▶

One subsystem of DP (cumbof/muODE), a genome-scale metabolic model of an organism or community that the file does not name: 3 reactions and 3 genes.

reaction | equation | compartment | EC | gene rule | PMID
ATP:selenide, water phosphotransferase | H2O + ATP + Selenide ⇌ Phosphate + 2 H+ + AMP + Selenophosphate | cytosol | 2.7.9.3 | DS996359_1_779 | -
selenophosphate:L-seryl-tRNASec selenium transferase | H+ + Selenophosphate + L-Seryl-tRNA(Sec) ⇌ Phosphate + L-Selenocysteinyl-tRNA(Sec) | cytosol | 2.9.1.1 | DS996357_1_48 | -
L-Serine:tRNA(Ser) ligase (AMP-forming) | ATP + L-Serine + tRNA(Ser) ⇌ PPi + 2 H+ + AMP + L-Seryl-tRNA(Ser) | cytosol | 6.1.1.11 | DS996359_1_133 | -

Genes: DS996359_1_779, DS996359_1_133, DS996357_1_48

Subsystem: L-selenocysteine biosynthesis I (bacteria)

◀

▶ _Task requirements_
Retype every record above exactly as written.

▶ _Response area_
One subsystem of DP (cumbof/muODE), a genome-scale metabolic model of an organism or community that the file does not name: 3 reactions and 3 genes.

reaction | equation | compartment | EC | gene rule | PMID
ATP:selenide, water phosphotransferase | H2O + ATP + Selenide ⇌ Phosphate + 2 H+ + AMP + Selenophosphate | cytosol | 2.7.9.3 | DS996359_1_779 | -
selenophosphate:L-seryl-tRNASec selenium transferase | H+ + Selenophosphate + L-Seryl-tRNA(Sec) ⇌ Phosphate + L-Selenocysteinyl-tRNA(Sec) | cytosol | 2.9.1.1 | DS996357_1_48 | -
L-Serine:tRNA(Ser) ligase (AMP-forming) | ATP + L-Serine + tRNA(Ser) ⇌ PPi + 2 H+ + AMP + L-Seryl-tRNA(Ser) | cytosol | 6.1.1.11 | DS996359_1_133 | -

Genes: DS996359_1_779, DS996359_1_133, DS996357_1_48

Subsystem: L-selenocysteine biosynthesis I (bacteria)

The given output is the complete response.